======== SUPPLIED RECORDS ========

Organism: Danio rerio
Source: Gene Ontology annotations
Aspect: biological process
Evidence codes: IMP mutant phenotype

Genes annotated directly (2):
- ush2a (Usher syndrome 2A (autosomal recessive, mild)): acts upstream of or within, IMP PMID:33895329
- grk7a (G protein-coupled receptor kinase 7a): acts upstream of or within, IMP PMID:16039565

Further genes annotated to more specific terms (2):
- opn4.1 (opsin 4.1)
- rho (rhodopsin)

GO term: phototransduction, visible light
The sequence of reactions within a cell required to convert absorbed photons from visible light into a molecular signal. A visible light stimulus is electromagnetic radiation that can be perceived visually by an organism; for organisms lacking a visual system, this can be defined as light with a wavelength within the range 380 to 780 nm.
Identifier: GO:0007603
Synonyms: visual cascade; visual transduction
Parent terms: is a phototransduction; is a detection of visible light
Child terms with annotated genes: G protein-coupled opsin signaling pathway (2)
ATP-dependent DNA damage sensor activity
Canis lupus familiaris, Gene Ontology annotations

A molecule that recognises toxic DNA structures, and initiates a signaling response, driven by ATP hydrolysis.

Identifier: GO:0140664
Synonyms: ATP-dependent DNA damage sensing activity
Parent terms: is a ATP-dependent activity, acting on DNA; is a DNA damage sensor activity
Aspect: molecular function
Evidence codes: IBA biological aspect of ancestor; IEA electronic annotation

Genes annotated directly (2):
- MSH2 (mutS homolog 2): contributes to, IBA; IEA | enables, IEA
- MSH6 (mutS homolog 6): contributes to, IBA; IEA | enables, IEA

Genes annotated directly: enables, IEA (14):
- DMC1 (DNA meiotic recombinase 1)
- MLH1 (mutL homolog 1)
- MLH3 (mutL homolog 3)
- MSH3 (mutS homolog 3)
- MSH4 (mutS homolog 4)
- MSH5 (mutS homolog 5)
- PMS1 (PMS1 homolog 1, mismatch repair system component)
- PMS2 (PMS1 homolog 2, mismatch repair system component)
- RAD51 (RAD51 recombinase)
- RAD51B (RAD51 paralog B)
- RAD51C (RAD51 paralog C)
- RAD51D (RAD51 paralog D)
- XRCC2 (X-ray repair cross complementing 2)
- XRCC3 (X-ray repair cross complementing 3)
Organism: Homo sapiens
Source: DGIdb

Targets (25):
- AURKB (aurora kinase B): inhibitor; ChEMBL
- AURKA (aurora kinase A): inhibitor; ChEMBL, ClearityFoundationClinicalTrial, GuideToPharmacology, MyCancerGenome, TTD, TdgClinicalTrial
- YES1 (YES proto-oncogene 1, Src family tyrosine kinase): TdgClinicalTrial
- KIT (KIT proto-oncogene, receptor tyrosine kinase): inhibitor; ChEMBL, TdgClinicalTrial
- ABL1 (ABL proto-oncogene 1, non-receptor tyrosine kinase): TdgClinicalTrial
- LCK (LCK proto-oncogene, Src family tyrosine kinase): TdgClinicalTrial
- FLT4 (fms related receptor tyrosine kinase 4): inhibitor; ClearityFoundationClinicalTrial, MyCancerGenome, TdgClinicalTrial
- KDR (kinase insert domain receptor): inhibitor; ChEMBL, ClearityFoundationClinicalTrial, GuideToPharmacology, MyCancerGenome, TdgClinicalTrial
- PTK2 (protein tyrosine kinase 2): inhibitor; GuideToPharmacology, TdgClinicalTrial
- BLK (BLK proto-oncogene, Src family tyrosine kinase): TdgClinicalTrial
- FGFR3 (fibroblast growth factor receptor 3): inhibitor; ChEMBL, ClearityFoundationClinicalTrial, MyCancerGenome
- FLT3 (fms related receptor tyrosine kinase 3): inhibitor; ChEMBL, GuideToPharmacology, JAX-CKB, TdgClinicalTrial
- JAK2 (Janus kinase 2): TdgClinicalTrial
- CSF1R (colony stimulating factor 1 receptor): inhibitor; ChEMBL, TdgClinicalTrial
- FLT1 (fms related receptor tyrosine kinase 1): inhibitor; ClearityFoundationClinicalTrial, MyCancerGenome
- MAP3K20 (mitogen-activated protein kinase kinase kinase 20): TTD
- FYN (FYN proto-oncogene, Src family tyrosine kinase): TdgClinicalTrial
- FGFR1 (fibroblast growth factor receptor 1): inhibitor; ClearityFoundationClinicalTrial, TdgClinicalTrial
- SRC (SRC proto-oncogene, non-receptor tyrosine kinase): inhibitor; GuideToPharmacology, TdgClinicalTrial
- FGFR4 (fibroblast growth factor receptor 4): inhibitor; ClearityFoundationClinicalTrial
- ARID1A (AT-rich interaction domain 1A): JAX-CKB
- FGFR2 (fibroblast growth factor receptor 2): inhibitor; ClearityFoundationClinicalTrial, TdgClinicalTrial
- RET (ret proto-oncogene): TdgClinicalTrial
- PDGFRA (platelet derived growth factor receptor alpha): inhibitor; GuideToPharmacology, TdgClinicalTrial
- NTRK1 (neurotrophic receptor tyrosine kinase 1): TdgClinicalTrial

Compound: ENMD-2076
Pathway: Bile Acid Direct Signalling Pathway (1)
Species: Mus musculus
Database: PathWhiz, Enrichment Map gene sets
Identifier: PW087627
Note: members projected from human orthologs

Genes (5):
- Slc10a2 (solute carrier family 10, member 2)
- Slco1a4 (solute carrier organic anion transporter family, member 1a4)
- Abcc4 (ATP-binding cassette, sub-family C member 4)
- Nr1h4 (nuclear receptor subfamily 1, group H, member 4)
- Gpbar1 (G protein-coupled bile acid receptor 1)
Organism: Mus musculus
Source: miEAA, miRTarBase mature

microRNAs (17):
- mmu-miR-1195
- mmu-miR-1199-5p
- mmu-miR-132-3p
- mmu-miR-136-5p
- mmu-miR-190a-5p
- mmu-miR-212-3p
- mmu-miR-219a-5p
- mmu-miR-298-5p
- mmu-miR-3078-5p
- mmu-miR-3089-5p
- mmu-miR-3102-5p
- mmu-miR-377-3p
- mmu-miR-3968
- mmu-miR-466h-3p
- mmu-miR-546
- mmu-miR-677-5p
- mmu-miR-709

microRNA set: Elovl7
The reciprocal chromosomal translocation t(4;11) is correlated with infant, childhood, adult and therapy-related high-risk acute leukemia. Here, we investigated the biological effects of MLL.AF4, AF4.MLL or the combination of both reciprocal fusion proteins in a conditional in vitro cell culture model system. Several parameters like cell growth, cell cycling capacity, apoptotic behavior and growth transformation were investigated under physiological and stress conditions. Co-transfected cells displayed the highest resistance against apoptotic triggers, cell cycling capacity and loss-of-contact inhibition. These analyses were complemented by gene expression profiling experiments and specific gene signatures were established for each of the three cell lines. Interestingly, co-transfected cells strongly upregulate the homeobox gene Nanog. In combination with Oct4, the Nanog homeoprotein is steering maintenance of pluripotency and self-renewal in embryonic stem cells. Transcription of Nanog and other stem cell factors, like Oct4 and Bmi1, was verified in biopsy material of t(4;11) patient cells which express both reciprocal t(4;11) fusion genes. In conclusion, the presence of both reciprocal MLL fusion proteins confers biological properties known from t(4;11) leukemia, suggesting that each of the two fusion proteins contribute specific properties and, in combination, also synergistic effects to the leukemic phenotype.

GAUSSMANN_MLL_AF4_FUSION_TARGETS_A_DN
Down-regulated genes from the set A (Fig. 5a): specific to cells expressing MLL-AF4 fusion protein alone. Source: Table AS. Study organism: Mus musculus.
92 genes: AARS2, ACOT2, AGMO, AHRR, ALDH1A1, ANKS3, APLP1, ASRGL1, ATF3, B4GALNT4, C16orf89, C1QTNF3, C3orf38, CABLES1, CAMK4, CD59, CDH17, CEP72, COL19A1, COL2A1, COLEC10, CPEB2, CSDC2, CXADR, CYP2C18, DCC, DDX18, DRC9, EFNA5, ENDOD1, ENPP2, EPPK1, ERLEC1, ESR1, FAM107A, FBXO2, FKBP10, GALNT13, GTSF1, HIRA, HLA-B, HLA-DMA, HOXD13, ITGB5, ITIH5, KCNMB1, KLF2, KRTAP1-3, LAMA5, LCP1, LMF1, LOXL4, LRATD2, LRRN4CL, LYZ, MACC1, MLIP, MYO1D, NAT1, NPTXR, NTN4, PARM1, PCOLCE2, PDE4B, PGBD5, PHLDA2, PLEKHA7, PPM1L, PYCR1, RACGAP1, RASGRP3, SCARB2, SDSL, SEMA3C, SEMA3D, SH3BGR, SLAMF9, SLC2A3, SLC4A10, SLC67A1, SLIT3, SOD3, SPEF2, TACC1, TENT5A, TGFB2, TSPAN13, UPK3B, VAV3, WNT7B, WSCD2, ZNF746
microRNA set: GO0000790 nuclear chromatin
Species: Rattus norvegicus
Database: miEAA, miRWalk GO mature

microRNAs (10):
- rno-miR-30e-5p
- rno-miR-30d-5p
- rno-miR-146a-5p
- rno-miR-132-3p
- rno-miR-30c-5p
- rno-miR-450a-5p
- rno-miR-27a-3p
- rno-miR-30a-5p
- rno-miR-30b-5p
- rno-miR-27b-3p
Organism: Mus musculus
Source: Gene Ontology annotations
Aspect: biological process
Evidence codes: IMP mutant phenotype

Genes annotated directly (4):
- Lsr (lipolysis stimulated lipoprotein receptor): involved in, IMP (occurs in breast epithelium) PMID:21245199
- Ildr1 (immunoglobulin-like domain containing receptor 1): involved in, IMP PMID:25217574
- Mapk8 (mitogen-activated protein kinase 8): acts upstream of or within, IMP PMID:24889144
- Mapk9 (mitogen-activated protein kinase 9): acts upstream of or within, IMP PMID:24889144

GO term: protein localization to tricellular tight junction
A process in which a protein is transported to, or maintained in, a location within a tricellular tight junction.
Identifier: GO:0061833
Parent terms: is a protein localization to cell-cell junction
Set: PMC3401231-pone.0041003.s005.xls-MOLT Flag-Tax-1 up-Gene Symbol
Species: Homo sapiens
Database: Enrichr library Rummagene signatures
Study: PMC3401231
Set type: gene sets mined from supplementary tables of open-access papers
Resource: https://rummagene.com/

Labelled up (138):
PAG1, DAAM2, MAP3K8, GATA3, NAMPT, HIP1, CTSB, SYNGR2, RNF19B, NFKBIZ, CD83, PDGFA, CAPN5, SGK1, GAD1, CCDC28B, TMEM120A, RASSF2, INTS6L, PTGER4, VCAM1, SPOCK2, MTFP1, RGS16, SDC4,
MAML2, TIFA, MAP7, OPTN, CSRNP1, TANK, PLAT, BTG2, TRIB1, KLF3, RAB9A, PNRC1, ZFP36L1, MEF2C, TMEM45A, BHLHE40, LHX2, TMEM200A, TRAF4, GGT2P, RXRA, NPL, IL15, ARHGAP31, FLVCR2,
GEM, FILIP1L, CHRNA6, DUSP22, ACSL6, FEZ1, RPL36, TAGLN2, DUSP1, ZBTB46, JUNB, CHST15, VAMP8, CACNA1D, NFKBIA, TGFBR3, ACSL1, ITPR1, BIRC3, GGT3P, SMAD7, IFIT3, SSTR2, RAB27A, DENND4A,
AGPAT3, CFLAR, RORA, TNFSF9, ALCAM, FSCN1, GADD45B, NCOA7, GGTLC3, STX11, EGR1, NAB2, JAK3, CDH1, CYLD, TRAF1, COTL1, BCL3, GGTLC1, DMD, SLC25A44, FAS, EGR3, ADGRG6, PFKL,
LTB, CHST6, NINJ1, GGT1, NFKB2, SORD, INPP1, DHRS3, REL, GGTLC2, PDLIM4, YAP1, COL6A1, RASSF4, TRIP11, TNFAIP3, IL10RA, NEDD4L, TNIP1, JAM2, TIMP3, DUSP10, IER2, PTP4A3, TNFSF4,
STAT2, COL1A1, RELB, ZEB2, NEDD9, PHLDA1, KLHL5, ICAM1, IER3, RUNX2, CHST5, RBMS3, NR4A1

========

Please state only the number of lines above that hold the string "Identifier".

4